• **TASK DETAILS**
Output exactly the lines below, starting with the line that has "11. 3-hydroxyacyl-CoA dehydrogenase" and going on through the line that has "16. acetyl-CoA carboxylase", both included, and no other lines.
** EXERCISE DATA follows **
Membrane Lipid Metabolism in Filifactor alocis ATCC 35896
Subsystem of Filifactor alocis ATCC 35896 (cgj-tang/MAMBO_MCMC_run), a genome-scale metabolic model of Filifactor alocis ATCC 35896. It holds 19 reactions and 7 genes.
The model file names no subsystems; reactions are grouped by the subsystem or pathway that their identifiers have in BiGG, VMH, KEGG or MetaCyc.

1. acetyl-CoA C-acetyltransferase (ACACT1r), EC 2.3.1.9
   2 Acetyl-CoA ⇌ Acetoacetyl-CoA + CoA  (cytosol)
   Genes: g.26890.CDS.1007 [g15] or g.26890.CDS.1007 [g15]

2. 3-hydroxyacyl-CoA dehydrogenase (acetoacetyl-CoA) (HACD1), EC 1.1.1.35
   Acetoacetyl-CoA + H+ + NADH ⇌ (S)-3-hydroxybutanoyl-CoA(4-) + NAD+  (cytosol)
   Genes: (g.26890.CDS.1242 [g214] and Unknown [g4]) or g.26890.CDS.1242 [g214]

3. 3-hydroxyacyl-CoA dehydratase (3-hydroxybutanoyl-CoA) (ECOAH1), EC 4.2.1.17
   (S)-3-hydroxybutanoyl-CoA(4-) ⇌ crotonoyl-CoA(4-) + H2O  (cytosol)

4. acetyl-CoA C-acyltransferase (butanoyl-CoA) (r) (ACACT2r), EC 2.3.1.16
   Acetyl-CoA + Butanoyl-CoA ⇌ 3-Oxohexanoyl-CoA + CoA  (cytosol)
   Genes: g.26890.CDS.1007 [g15] or g.26890.CDS.1007 [g15]

5. 3-hydroxyacyl-CoA dehydrogenase (3-oxohexanoyl-CoA) (HACD2), EC 1.1.1.35
   3-Oxohexanoyl-CoA + H+ + NADH ⇌ (S)-3-Hydroxyhexanoyl-CoA + NAD+  (cytosol)
   Genes: (Unknown [g4] and g.26890.CDS.1242 [g214]) or g.26890.CDS.1242 [g214]

6. acetyl-CoA C-acyltransferase (hexanoyl-CoA) (r) (ACACT3r), EC 2.3.1.16
   Acetyl-CoA + Hexanoyl-CoA (n-C6:0CoA) ⇌ 3-Oxooctanoyl-CoA + CoA  (cytosol)
   Genes: g.26890.CDS.1007 [g15]

7. 3-hydroxyacyl-CoA dehydrogenase (3-oxooctanoyl-CoA) (HACD3), EC 1.1.1.35
   3-Oxooctanoyl-CoA + H+ + NADH ⇌ (S)-3-Hydroxyoctanoyl-CoA + NAD+  (cytosol)
   Genes: (Unknown [g4] and g.26890.CDS.1242 [g214]) or g.26890.CDS.1242 [g214]

8. acetyl-CoA C-acyltransferase (octanoyl-CoA) (r) (ACACT4r), EC 2.3.1.16
   Acetyl-CoA + Octanoyl-CoA (n-C8:0CoA) ⇌ 3-Oxodecanoyl-CoA + CoA  (cytosol)
   Genes: g.26890.CDS.1007 [g15]

9. 3-hydroxyacyl-CoA dehydrogenase (3-oxodecanoyl-CoA) (HACD4), EC 1.1.1.35
   3-Oxodecanoyl-CoA + H+ + NADH ⇌ (S)-3-Hydroxydecanoyl-CoA + NAD+  (cytosol)
   Genes: (g.26890.CDS.1242 [g214] and Unknown [g4]) or g.26890.CDS.1242 [g214]

10. acetyl-CoA C-acyltransferase (decanoyl-CoA) (r) (ACACT5r), EC 2.3.1.16
   Acetyl-CoA + Decanoyl-CoA (n-C10:0CoA) ⇌ 3-Oxododecanoyl-CoA + CoA  (cytosol)
   Genes: g.26890.CDS.1007 [g15]

11. 3-hydroxyacyl-CoA dehydrogenase (3-oxododecanoyl-CoA) (HACD5), EC 1.1.1.35
   3-Oxododecanoyl-CoA + H+ + NADH ⇌ (S)-3-Hydroxydodecanoyl-CoA + NAD+  (cytosol)
   Genes: (Unknown [g4] and g.26890.CDS.1242 [g214]) or g.26890.CDS.1242 [g214]

12. acetyl-CoA C-acyltransferase (dodecanoyl-CoA) (r) (ACACT6r), EC 2.3.1.16
   Acetyl-CoA + Dodecanoyl-CoA (n-C12:0CoA) ⇌ 3-Oxotetradecanoyl-CoA + CoA  (cytosol)
   Genes: g.26890.CDS.1007 [g15]

13. 3-hydroxyacyl-CoA dehydrogenase (3-oxotetradecanoyl-CoA) (HACD6), EC 1.1.1.35
   3-Oxotetradecanoyl-CoA + H+ + NADH ⇌ (S)-3-Hydroxytetradecanoyl-CoA + NAD+  (cytosol)
   Genes: (Unknown [g4] and g.26890.CDS.1242 [g214]) or g.26890.CDS.1242 [g214]

14. acetyl-CoA C-acyltransferase (tetradecanoyl-CoA) (r) (ACACT7r), EC 2.3.1.16
   Acetyl-CoA + Tetradecanoyl-CoA (n-C14:0CoA) ⇌ 3-oxopalmitoyl-CoA(4-) + CoA  (cytosol)
   Genes: g.26890.CDS.1007 [g15]

15. 3-hydroxyacyl-CoA dehydrogenase (3-oxohexadecanoyl-CoA) (HACD7), EC 1.1.1.35
   3-oxopalmitoyl-CoA(4-) + H+ + NADH ⇌ (S)-3-Hydroxyhexadecanoyl-CoA + NAD+  (cytosol)
   Genes: (Unknown [g4] and g.26890.CDS.1242 [g214]) or g.26890.CDS.1242 [g214]

16. acetyl-CoA carboxylase (ACCOAC), EC 6.4.1.2
   Acetyl-CoA + ATP + Bicarbonate → ADP + H+ + Malonyl-CoA + phosphate  (cytosol)
   Genes: g.26890.CDS.774 [g16]

17. Malonyl-CoA-ACP transacylase (MCOATA), EC 2.3.1.85
   acyl carrier protein + Malonyl-CoA ⇌ CoA + Malonyl-[acyl-carrier protein]  (cytosol)
   Genes: g.26890.CDS.1289 [g3]

18. beta-ketoacyl-ACP synthase (KAS14), EC 2.3.1.41
   Acetyl-ACP + H+ + Malonyl-[acyl-carrier protein] → acyl carrier protein + Acetoacetyl-ACP + CO2  (cytosol)
   Genes: g.26890.CDS.1811 [g9] and g.26890.CDS.1600 [g8]

19. Acetyl-CoA ACP transacylase (ACOATA), EC 2.3.1.38
   acyl carrier protein + Acetyl-CoA ⇌ Acetyl-ACP + CoA  (cytosol)
   Genes: g.26890.CDS.1600 [g8] and g.26890.CDS.1811 [g9]
2625. antiport: coenzyme A vs H+ [c]<=>[m] (r_1432_5_rvs)
   H+ [cytoplasm] + CoA [mitochondrion] -> H+ [mitochondrion] + CoA [cytoplasm]
   Genes: KLMA_20795

2626. antiport: coenzyme A vs H+ [c]<=>[m] (r_1432_6_fwd)
   H+ [mitochondrion] + CoA [cytoplasm] -> H+ [cytoplasm] + CoA [mitochondrion]
   Genes: KLMA_20592

2627. antiport: coenzyme A vs H+ [c]<=>[m] (r_1432_6_rvs)
   H+ [cytoplasm] + CoA [mitochondrion] -> H+ [mitochondrion] + CoA [cytoplasm]
   Genes: KLMA_20592

2628. antiport: coenzyme A vs H+ [c]<=>[m] (r_1432_7_fwd)
   H+ [mitochondrion] + CoA [cytoplasm] -> H+ [cytoplasm] + CoA [mitochondrion]
   Genes: KLMA_50433

2629. antiport: coenzyme A vs H+ [c]<=>[m] (r_1432_7_rvs)
   H+ [cytoplasm] + CoA [mitochondrion] -> H+ [mitochondrion] + CoA [cytoplasm]
   Genes: KLMA_50433

2630. antiport: coenzyme A vs H+ [c]<=>[m] (r_1432_8_fwd)
   H+ [mitochondrion] + CoA [cytoplasm] -> H+ [cytoplasm] + CoA [mitochondrion]
   Genes: KLMA_50396

2631. antiport: coenzyme A vs H+ [c]<=>[m] (r_1432_8_rvs)
   H+ [cytoplasm] + CoA [mitochondrion] -> H+ [mitochondrion] + CoA [cytoplasm]
   Genes: KLMA_50396

2632. antiport: GDP vs GTP [c]<=>[e] (r_1446_1_fwd)
   GTP [mitochondrion] + GDP [cytoplasm] -> GDP [mitochondrion] + GTP [cytoplasm]
   Genes: KLMA_20795

2633. antiport: GDP vs GTP [c]<=>[e] (r_1446_1_rvs)
   GDP [mitochondrion] + GTP [cytoplasm] -> GTP [mitochondrion] + GDP [cytoplasm]
   Genes: KLMA_20795

2634. antiport: GDP vs GTP [c]<=>[e] (r_1446_2_fwd)
   GTP [mitochondrion] + GDP [cytoplasm] -> GDP [mitochondrion] + GTP [cytoplasm]
   Genes: KLMA_20485

2635. antiport: GDP vs GTP [c]<=>[e] (r_1446_2_rvs)
   GDP [mitochondrion] + GTP [cytoplasm] -> GTP [mitochondrion] + GDP [cytoplasm]
   Genes: KLMA_20485

2636. antiport: H+ vs phosphate [c]<=>[m] (r_1485_1_fwd)
   H+ [cytoplasm] + phosphate [cytoplasm] -> H+ [mitochondrion] + phosphate [mitochondrion]
   Genes: KLMA_70354

2637. antiport: H+ vs phosphate [c]<=>[m] (r_1485_1_rvs)
   H+ [mitochondrion] + phosphate [mitochondrion] -> H+ [cytoplasm] + phosphate [cytoplasm]
   Genes: KLMA_70354

2638. antiport: H+ vs phosphate [c]<=>[m] (r_1485_2_fwd)
   H+ [cytoplasm] + phosphate [cytoplasm] -> H+ [mitochondrion] + phosphate [mitochondrion]
   Genes: KLMA_60531

2639. antiport: H+ vs phosphate [c]<=>[m] (r_1485_2_rvs)
   H+ [mitochondrion] + phosphate [mitochondrion] -> H+ [cytoplasm] + phosphate [cytoplasm]
   Genes: KLMA_60531

2640. antiport: H+ vs phosphate [c]<=>[m] (r_1485_3_fwd)
   H+ [cytoplasm] + phosphate [cytoplasm] -> H+ [mitochondrion] + phosphate [mitochondrion]
   Genes: KLMA_30093

2641. antiport: H+ vs phosphate [c]<=>[m] (r_1485_3_rvs)
   H+ [mitochondrion] + phosphate [mitochondrion] -> H+ [cytoplasm] + phosphate [cytoplasm]
   Genes: KLMA_30093

2642. antiport: H+ vs phosphate [c]<=>[m] (r_1485_4_fwd)
   H+ [cytoplasm] + phosphate [cytoplasm] -> H+ [mitochondrion] + phosphate [mitochondrion]
   Genes: KLMA_20795

2643. antiport: H+ vs phosphate [c]<=>[m] (r_1485_4_rvs)
   H+ [mitochondrion] + phosphate [mitochondrion] -> H+ [cytoplasm] + phosphate [cytoplasm]
   Genes: KLMA_20795

2644. antiport: H+ vs phosphate [c]<=>[m] (r_1485_5_fwd)
   H+ [cytoplasm] + phosphate [cytoplasm] -> H+ [mitochondrion] + phosphate [mitochondrion]
   Genes: KLMA_50433

2645. antiport: H+ vs phosphate [c]<=>[m] (r_1485_5_rvs)
   H+ [mitochondrion] + phosphate [mitochondrion] -> H+ [cytoplasm] + phosphate [cytoplasm]
   Genes: KLMA_50433

2646. antiport: H+ vs phosphate [c]<=>[m] (r_1485_6_fwd)
   H+ [cytoplasm] + phosphate [cytoplasm] -> H+ [mitochondrion] + phosphate [mitochondrion]
   Genes: KLMA_80068
Acarbose and validamycin biosynthesis - Janthinobacterium sp. B9-8
KEGG pathway jab00525
Organism: Janthinobacterium sp. B9-8 (Prokaryotes > Bacteria > Betaproteobacteria > Janthinobacterium)
Class: Metabolism > Biosynthesis of other secondary metabolites

Reactions:
* D-Glucose 1-phosphate => dTDP-glucose. dTTP + D-Glucose 1-phosphate <=> Diphosphate + dTDP-glucose (R02328, EC 2.7.7.24). Catalysed by glucose-1-phosphate thymidylyltransferase: VN23_20220.
* dTDP-glucose => dTDP-4-oxo-6-deoxy-D-glucose. dTDP-glucose <=> dTDP-4-oxo-6-deoxy-D-glucose + H2O (R06513, EC 4.2.1.46). Catalysed by dTDP-glucose 4,6-dehydratase: VN23_20210, VN23_20245.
** End of EXERCISE DATA **
• **TASK RESPONSE**
11. 3-hydroxyacyl-CoA dehydrogenase (3-oxododecanoyl-CoA) (HACD5), EC 1.1.1.35
   3-Oxododecanoyl-CoA + H+ + NADH ⇌ (S)-3-Hydroxydodecanoyl-CoA + NAD+  (cytosol)
   Genes: (Unknown [g4] and g.26890.CDS.1242 [g214]) or g.26890.CDS.1242 [g214]

12. acetyl-CoA C-acyltransferase (dodecanoyl-CoA) (r) (ACACT6r), EC 2.3.1.16
   Acetyl-CoA + Dodecanoyl-CoA (n-C12:0CoA) ⇌ 3-Oxotetradecanoyl-CoA + CoA  (cytosol)
   Genes: g.26890.CDS.1007 [g15]

13. 3-hydroxyacyl-CoA dehydrogenase (3-oxotetradecanoyl-CoA) (HACD6), EC 1.1.1.35
   3-Oxotetradecanoyl-CoA + H+ + NADH ⇌ (S)-3-Hydroxytetradecanoyl-CoA + NAD+  (cytosol)
   Genes: (Unknown [g4] and g.26890.CDS.1242 [g214]) or g.26890.CDS.1242 [g214]

14. acetyl-CoA C-acyltransferase (tetradecanoyl-CoA) (r) (ACACT7r), EC 2.3.1.16
   Acetyl-CoA + Tetradecanoyl-CoA (n-C14:0CoA) ⇌ 3-oxopalmitoyl-CoA(4-) + CoA  (cytosol)
   Genes: g.26890.CDS.1007 [g15]

15. 3-hydroxyacyl-CoA dehydrogenase (3-oxohexadecanoyl-CoA) (HACD7), EC 1.1.1.35
   3-oxopalmitoyl-CoA(4-) + H+ + NADH ⇌ (S)-3-Hydroxyhexadecanoyl-CoA + NAD+  (cytosol)
   Genes: (Unknown [g4] and g.26890.CDS.1242 [g214]) or g.26890.CDS.1242 [g214]

16. acetyl-CoA carboxylase (ACCOAC), EC 6.4.1.2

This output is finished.